The London Years: Always have a sister (7 of 20)

Let me start with a story that is definitely against type. When I told my sister I’d go learn how to ski before an upcoming trip to Austria (the boyfriend being a skiing fan), she told me I definitely should. “You think you got it. But you don’t”, she said darkly before sharing the story of when she went up the mountain, sat on the chair lift and waited for the opportune moment at the top to gently jump and ski off. She gently jumped, skis buried in the snow vertically, sprawled under the chair lift to her eternal embarrassment. And if you need to know one thing about my sister is that this is a story that you would never associate with her, me being a bit of a clown, she being a bit of a duchess. But then, it seems we rub off a bit on the people we love.

Don’t know what’s going on? I’m leaving London soon so this is one of my 20 London stories – a celebration of 20 years of my life here.

I am five years older than my sister – this meaning that we spent our adolescence completely disassociated from each other. By the time I was graduating she was starting. Like many sisters, we loved each other to distraction but also could not stand each other. And then, London happened.
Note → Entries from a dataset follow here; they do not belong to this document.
- [the compound co-treated with enzacamene co-treated with octylmethoxycinnamate co-treated with butylparaben] results in decreased expression of UNC5A mRNA (PMID 25607892)
- [the compound co-treated with enzacamene co-treated with octylmethoxycinnamate co-treated with butylparaben] results in decreased expression of UNC5B mRNA (PMID 25607892)
- [the compound co-treated with enzacamene co-treated with octylmethoxycinnamate co-treated with butylparaben co-treated with Androgen Antagonists co-treated with Acetaminophen] results in increased expression of UNC5C mRNA (PMID 25607892)
- [the compound co-treated with enzacamene co-treated with octylmethoxycinnamate co-treated with butylparaben] results in increased expression of UNC5C mRNA (PMID 25607892)
- [the compound co-treated with tributyltin] results in decreased expression of UNC5D mRNA (PMID 31129395)
- [the compound co-treated with Estradiol] results in decreased expression of UPK1A mRNA (PMID 26496021)
- [the compound co-treated with tributyltin] results in decreased expression of UPK2 mRNA (PMID 31129395)
- [the compound co-treated with Estradiol] results in decreased expression of UPRT mRNA (PMID 26496021)
- [the compound co-treated with bisphenol F co-treated with bisphenol S] results in increased expression of UQCR10-PS1 mRNA (PMID 36041667)
- [the compound co-treated with bisphenol F co-treated with bisphenol S] results in decreased expression of UQCRB mRNA (PMID 36041667)
- [the compound co-treated with bisphenol F co-treated with bisphenol S] results in decreased expression of UQCRC1 mRNA (PMID 36041667)
- [the compound co-treated with bisphenol F co-treated with bisphenol S] results in increased expression of UQCRC2 mRNA (PMID 36041667)
- [the compound co-treated with bisphenol F co-treated with bisphenol S] results in increased expression of UQCRFS1 mRNA (PMID 36041667)
- [the compound co-treated with bisphenol F co-treated with bisphenol S] results in decreased expression of URGCP mRNA (PMID 36041667)
- [the compound co-treated with Genistein] results in increased methylation of URGCP gene (PMID 28505145)
- [the compound co-treated with Estradiol] results in decreased expression of UROD mRNA (PMID 26496021)
- [the compound co-treated with Testosterone] results in increased expression of UROD mRNA (PMID 26496021)
- [the compound co-treated with bisphenol F co-treated with bisphenol S] results in decreased expression of USP33 mRNA (PMID 36041667)
- [the compound co-treated with bisphenol F co-treated with bisphenol S] results in decreased expression of USP35 mRNA (PMID 36041667)
- [the compound co-treated with bisphenol F co-treated with bisphenol S] results in increased expression of USP5 mRNA (PMID 36041667)
- [the compound co-treated with Genistein] results in increased methylation of USP7 gene (PMID 28505145)
- [the compound co-treated with Genistein] results in increased methylation of UTP20 gene (PMID 28505145)
- [the compound co-treated with bisphenol F co-treated with bisphenol S] results in increased expression of VAMP3 mRNA (PMID 36041667)
- [the compound co-treated with Estradiol] results in decreased expression of VAMP8 mRNA (PMID 26496021)
- [the compound co-treated with Estradiol] results in decreased expression of VAPB mRNA (PMID 26496021)
- [the compound co-treated with bisphenol F co-treated with bisphenol S] results in decreased expression of VARS2 mRNA (PMID 36041667)
- [the compound co-treated with Estradiol] results in decreased expression of VASN mRNA (PMID 26496021)
- [Fructose co-treated with the compound] results in decreased expression of VCL protein (PMID 26930160)
- [the compound co-treated with bisphenol F co-treated with bisphenol S] results in increased expression of VDAC1 mRNA (PMID 36041667)
- [the compound co-treated with enzacamene co-treated with octylmethoxycinnamate co-treated with butylparaben co-treated with Androgen Antagonists co-treated with Acetaminophen] results in increased expression of VEGFA mRNA (PMID 25607892)
- [the compound co-treated with Fructose] results in increased expression of VEGFA mRNA (PMID 27622962)
- [the compound co-treated with bisphenol F co-treated with bisphenol S] results in decreased expression of VEGFB mRNA (PMID 36041667)
- [the compound co-treated with Estradiol] results in decreased expression of VEGFB mRNA (PMID 26496021)
- [the compound co-treated with bisphenol F co-treated with bisphenol S] results in decreased expression of VGF mRNA (PMID 36041667)
- [the compound co-treated with Diethylhexyl Phthalate co-treated with Dibutyl Phthalate] affects the methylation of VIM promoter (PMID 23359474)
- [the compound co-treated with bisphenol F co-treated with bisphenol S] results in increased expression of VIPR2 mRNA (PMID 36041667)
- [the compound co-treated with bisphenol F co-treated with bisphenol S] results in decreased expression of VKORC1 mRNA (PMID 36041667)
- [the compound co-treated with enzacamene co-treated with octylmethoxycinnamate co-treated with butylparaben co-treated with Androgen Antagonists co-treated with Acetaminophen] results in decreased expression of VLDLR mRNA (PMID 25607892)
- [the compound co-treated with Estradiol] results in decreased expression of VNN3 mRNA (PMID 26496021)
- [the compound co-treated with tributyltin] results in increased expression of VOM1R2 mRNA (PMID 31129395)
- [the compound co-treated with tributyltin] results in increased expression of VOM1R85 mRNA (PMID 31129395)
- [the compound co-treated with Estradiol] results in increased expression of VOM2R16 mRNA (PMID 26496021)
- [the compound co-treated with Genistein] results in increased methylation of VOM2R37 gene (PMID 28505145)
- [the compound co-treated with Genistein] results in increased methylation of VOM2R38 gene (PMID 28505145)
- [the compound co-treated with tributyltin] results in decreased expression of VOM2R61 mRNA (PMID 31129395)
- [the compound co-treated with tributyltin] results in decreased expression of VOM2R64 mRNA (PMID 31129395)
- [the compound co-treated with Testosterone] results in increased expression of VOM2R80 mRNA (PMID 26496021)
- [the compound co-treated with Estradiol] results in increased expression of VOM2R-PS24 mRNA (PMID 26496021)
- [the compound co-treated with bisphenol F co-treated with bisphenol S] results in decreased expression of VPS18 mRNA (PMID 36041667)
- [the compound co-treated with bisphenol F co-treated with bisphenol S] results in decreased expression of VPS26A mRNA (PMID 36041667)
- [the compound co-treated with Testosterone] results in increased expression of VPS33B mRNA (PMID 26496021)
- [the compound co-treated with bisphenol F co-treated with bisphenol S] results in decreased expression of VPS37B mRNA (PMID 36041667)
- [the compound co-treated with bisphenol F co-treated with bisphenol S] results in decreased expression of VPS37D mRNA (PMID 36041667)
- [the compound co-treated with bisphenol F co-treated with bisphenol S] results in increased expression of VPS39 mRNA (PMID 36041667)
- [the compound co-treated with bisphenol F co-treated with bisphenol S] results in decreased expression of VPS72 mRNA (PMID 36041667)
- [the compound co-treated with Estradiol] results in increased expression of VSIG1 mRNA (PMID 26496021)
- [the compound co-treated with tributyltin] results in decreased expression of VSX1 mRNA (PMID 31129395)
- the compound inhibits the reaction [[Estradiol co-treated with Progesterone] results in increased expression of VSX2 mRNA] (PMID 18653720)
- [the compound co-treated with bisphenol F co-treated with bisphenol S] results in increased expression of VTA1 mRNA (PMID 36041667)
- [the compound co-treated with bisphenol F co-treated with bisphenol S] results in increased expression of VTI1A mRNA (PMID 36041667)
- [the compound co-treated with bisphenol F co-treated with bisphenol S] results in decreased expression of VTI1B mRNA (PMID 36041667)
- [the compound co-treated with bisphenol F co-treated with bisphenol S] results in increased expression of VWA5B2 mRNA (PMID 36041667)
- [the compound co-treated with bisphenol F co-treated with bisphenol S] results in increased expression of VWC2 mRNA (PMID 36041667)
- [the compound co-treated with bisphenol F co-treated with bisphenol S] results in increased expression of WARS1 mRNA (PMID 36041667)
- [the compound co-treated with bisphenol F co-treated with bisphenol S] results in decreased expression of WASF2 mRNA (PMID 36041667)
- [the compound co-treated with bisphenol F co-treated with bisphenol S] results in increased expression of WASHC5 mRNA (PMID 36041667)
- [the compound co-treated with bisphenol F co-treated with bisphenol S] results in decreased expression of WBP11 mRNA (PMID 36041667)
- [the compound co-treated with bisphenol F co-treated with bisphenol S] results in increased expression of WDFY2 mRNA (PMID 36041667)
- [the compound co-treated with Estradiol] results in decreased expression of WDPCP mRNA (PMID 26496021)
- [the compound co-treated with bisphenol F co-treated with bisphenol S] results in increased expression of WDR24 mRNA (PMID 36041667)
- [the compound co-treated with bisphenol F co-treated with bisphenol S] results in decreased expression of WDR3 mRNA (PMID 36041667)
- [the compound co-treated with tributyltin] results in increased expression of WDR3 mRNA (PMID 31129395)
- [the compound co-treated with Estradiol] results in decreased expression of WDR70 mRNA (PMID 26496021)
- [the compound co-treated with Testosterone] results in increased expression of WDR73 mRNA (PMID 26496021)
- [the compound co-treated with bisphenol F co-treated with bisphenol S] results in increased expression of WDR83 mRNA (PMID 36041667)
- [the compound co-treated with Diethylhexyl Phthalate co-treated with Dibutyl Phthalate] affects the methylation of WDR83OS promoter (PMID 23359474)
- [the compound co-treated with Estradiol] results in increased expression of WFDC8 mRNA (PMID 26496021)
- [the compound co-treated with bisphenol F co-treated with bisphenol S] results in increased expression of WHRN mRNA (PMID 36041667)
- [the compound co-treated with Diethylhexyl Phthalate co-treated with Dibutyl Phthalate] affects the methylation of WHRN promoter (PMID 23359474)
- [the compound co-treated with Estradiol] results in decreased expression of WIF1 mRNA (PMID 26496021)
- Curcumin inhibits the reaction [the compound results in increased expression of WIF1 protein] (PMID 25963729)
- cyanidin inhibits the reaction [the compound results in increased expression of WIF1 mRNA] (PMID 37843801)
- [the compound co-treated with Estradiol] results in increased expression of WIPF1 mRNA (PMID 26496021)
MNXR167342: reaction in the MetaNetX namespace

Reaction: (9Z)-octadecenoyl-CoA (MNXM1364155) + 1-acyl-sn-glycero-3-phospho-(1'-sn-glycerol) (MNXM97181) = 1-acyl-2-(9Z-octadecenoyl)-sn-glycero-3-phospho-(1'-sn-glycerol) (MNXM146787) + CoA (MNXM727276)
Not balanced or not checked.

The same reaction in each source database:
- Rhea 37619: 1-acyl-sn-glycero-3-phospho-(1'-sn-glycerol) + (9Z)-octadecenoyl-CoA = 1-acyl-2-(9Z-octadecenoyl)-sn-glycero-3-phospho-(1'-sn-glycerol) + CoA
Pathway figure: The GLUD2 genotype effect on mouse metabolome
Paper: Mice carrying a human GLUD2 gene recapitulate aspects of human transcriptome and metabolome development. Qian Li, et al. Proc Natl Acad Sci U S A. 2016 May 10;113(19):5358-5363. PMC4868425, Fig. 8
Candidate Homo sapiens genes, from OCR of the figure and alias matching: PGLS, GLUD2, CREBBP

Caption: Pathway analysis of the GLUD2 genotype effect on mouse metabolome. (A) Metabolite concentration divergence between transgenic and control mice, based on metabolites in a pathway (red circles). The boxplots show metabolite concentration divergence between transgenic and control mice, calculated by sampling 1,000 times the same number of metabolites as detected in a given pathway from the bulk of remaining detected metabolites. Each pathway contains at least two detected metabolites and at least one gene differentially expressed between transgenic and control mice. The filled circles show the pathways with significantly greater metabolic divergence than expected by chance. (B) The schematic representation of the three KEGG pathways showing significantly greater metabolite concentration divergence between transgenic and control mice: HIF-1 signaling pathway, pentose phosphate pathway, and carbon metabolism. Detected metabolites are shown in blue and genes with expression affected by the GLUD2 genotype are shown in red. Dashed pink rectangle delineates the pathway affected by GLUD2 overexpression in IDH1-mutant glioma cells.
MNXR207121: reaction in the MetaNetX namespace

Reaction: NADH + H(+) + Vanillylmandelic acid = 3-methoxy-4-hydroxyphenylglycolaldehyde + NAD(+) + H2O
Mass and charge balanced.
Compounds:
- NADH (MNXM10; chebi:57945), C21H27N7O14P2, charge -2, SMILES NC(=O)C1=CN([C@@H]2O[C@H](COP(=O)([O-])OP(=O)([O-])OC[C@H]3O[C@@H](N4C=NC5=C4N=CN=C5N)[C@H](O)[C@@H]3O)[C@@H](O)[C@H]2O)C=CC1
- H(+) (MNXM1; mnx:PROTON), H, charge 1, SMILES [H+]
- Vanillylmandelic acid (MNXM730642; hmdb:HMDB0000291), C9H10O5, charge 0, SMILES COC1=C(O)C=CC([C@H](O)C(=O)O)=C1
- 3-methoxy-4-hydroxyphenylglycolaldehyde (MNXM730543; metacycM:CPD-11876), C9H10O4, charge 0, SMILES COC1=C(O)C=CC([C@@H](O)C=O)=C1
- NAD(+) (MNXM8; chebi:57540), C21H26N7O14P2, charge -1, SMILES NC(=O)C1=CC=C[N+]([C@@H]2O[C@H](COP(=O)([O-])OP(=O)([O-])OC[C@H]3O[C@@H](N4C=NC5=C4N=CN=C5N)[C@H](O)[C@@H]3O)[C@@H](O)[C@H]2O)=C1
- H2O (WATER; mnx:WATER), H2O, charge 0, SMILES [H]O[H]

The same reaction in each source database:
- VMH 3MOX4HOXPGALDOX: Water + Nicotinamide adenine dinucleotide + 3-Methoxy-4-hydroxyphenylglycolaldehyde => 2 h + Nicotinamide adenine dinucleotide - reduced + 3-Methoxy-4-hydroxymandelate
- VMH r0756: Water + Nicotinamide adenine dinucleotide + 3-Methoxy-4-hydroxyphenylglycolaldehyde => 2 h + Nicotinamide adenine dinucleotide - reduced + 3-Methoxy-4-hydroxymandelate
tetrahydropteridine recycling
Source: HumanCyc, through Pathway Commons. Organism: Homo sapiens.
Genes (3): PCBD1, PCBD2, QDPR
Small molecules (2): (6R)-5,6,7,8-tetrahydrobiopterin; 6,7-dihydrobiopterin
Pathway Commons derived these pairs by rule from the database's reactions. Any PMIDs belong to those reactions, and may not test the pair.

Binary relations derived from the pathway's reactions:
PCBD1 catalyses a step that precedes the step catalysed by QDPR [PMID 3033643, 7744010, 8262916, 8352282, 8444860, 10727395].
PCBD2 catalyses a step that precedes the step catalysed by QDPR [PMID 11980910].
6,7-dihydrobiopterin is consumed under control of QDPR.
6,7-dihydrobiopterin is used to produce (6R)-5,6,7,8-tetrahydrobiopterin.
PCBD1 controls production of 6,7-dihydrobiopterin [PMID 8444860].
PCBD2 controls production of 6,7-dihydrobiopterin [PMID 11980910].
QDPR controls production of (6R)-5,6,7,8-tetrahydrobiopterin.
# The Human Polyoma Virus Viroporin (PVVP) Family (TC 1.A.96)

Transporter Classification Database family. Class 1: Channels/Pores; subclass 1.A: α-Type Channels.

The agnoprotein viroporin (Suzuki et al. 2010) alters the structure of the nuclear envelope by interacting with host CBX5, disrupting CBX5 associations (Okada et al. 2001) and transporting Ca2+ (Hyser and Estes 2015). It is involved in the perinuclear-nuclear localization of the capsid protein VP1 during virion assembly and maturation. It also plays a role in the release of progeny virions from infected cells and in viral propagation by acting as a viral ionic channel in the host plasma membrane. It mediates influx of extracellular calcium ions in the host cell and may contribute to viral genome transcription and translation of viral late proteins (Suzuki et al. 2010). Virus-host protein interactions allow the host to regulate viroporin activity and suggest that viroporins may be regulated by specific interactions with host cell proteins (Suzuki et al. 2013).
Protein: KLF8 (KLF transcription factor 8)
Species: Homo sapiens
Database: PhosphoSitePlus regulatory sites
Protein type: C2H2-type zinc finger protein; DNA-binding; Transcription factor
UniProt: O95600

Modified sites with a known effect (5):
- S48 phosphorylation: EYRSNMTsPTLLDAN | function: molecular association, regulation; protein stabilization; ubiquitination | process: cell motility, induced; transcription, induced | protein binding: NEDD4 (induced) | note: The phosphorylated form of KLF8 is ubiquitinated and degraded to protect the unphosphorylated form from degradation | PMID 27293988; 30972179
- K67 acetylation: PALFNDIkIEPPEEL | process: transcription, inhibited | PMID 21416054
- K67 sumoylation: PALFNDIkIEPPEEL | process: cell cycle regulation; transcription, altered | PMID 16617055
- K93 acetylation: PVDLSFHkPKAPLQP | function: sumoylation; molecular association, regulation | process: cell cycle regulation; transcription, inhibited | protein binding: CTBP1 (disrupted) | note: inhibits sumoylation at KLF8-K67 | PMID 21416054
- K95 acetylation: DLSFHKPkAPLQPAS | function: sumoylation; molecular association, regulation | process: cell cycle regulation; transcription, inhibited | protein binding: CTBP1 (disrupted) | note: inhibits sumoylation at KLF8-K67 | PMID 21416054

I had been in London a few years before my sister decided to join me. We lived together in a spectacular house in Chalk Farm with various housemates – including boyfriends – London being an expensive city. The years we spent together in that house were difficult and fun – thinking about this today, it was a time when we were both becoming adults and we clashed often because we assumed the other knew what they were doing. Neither did.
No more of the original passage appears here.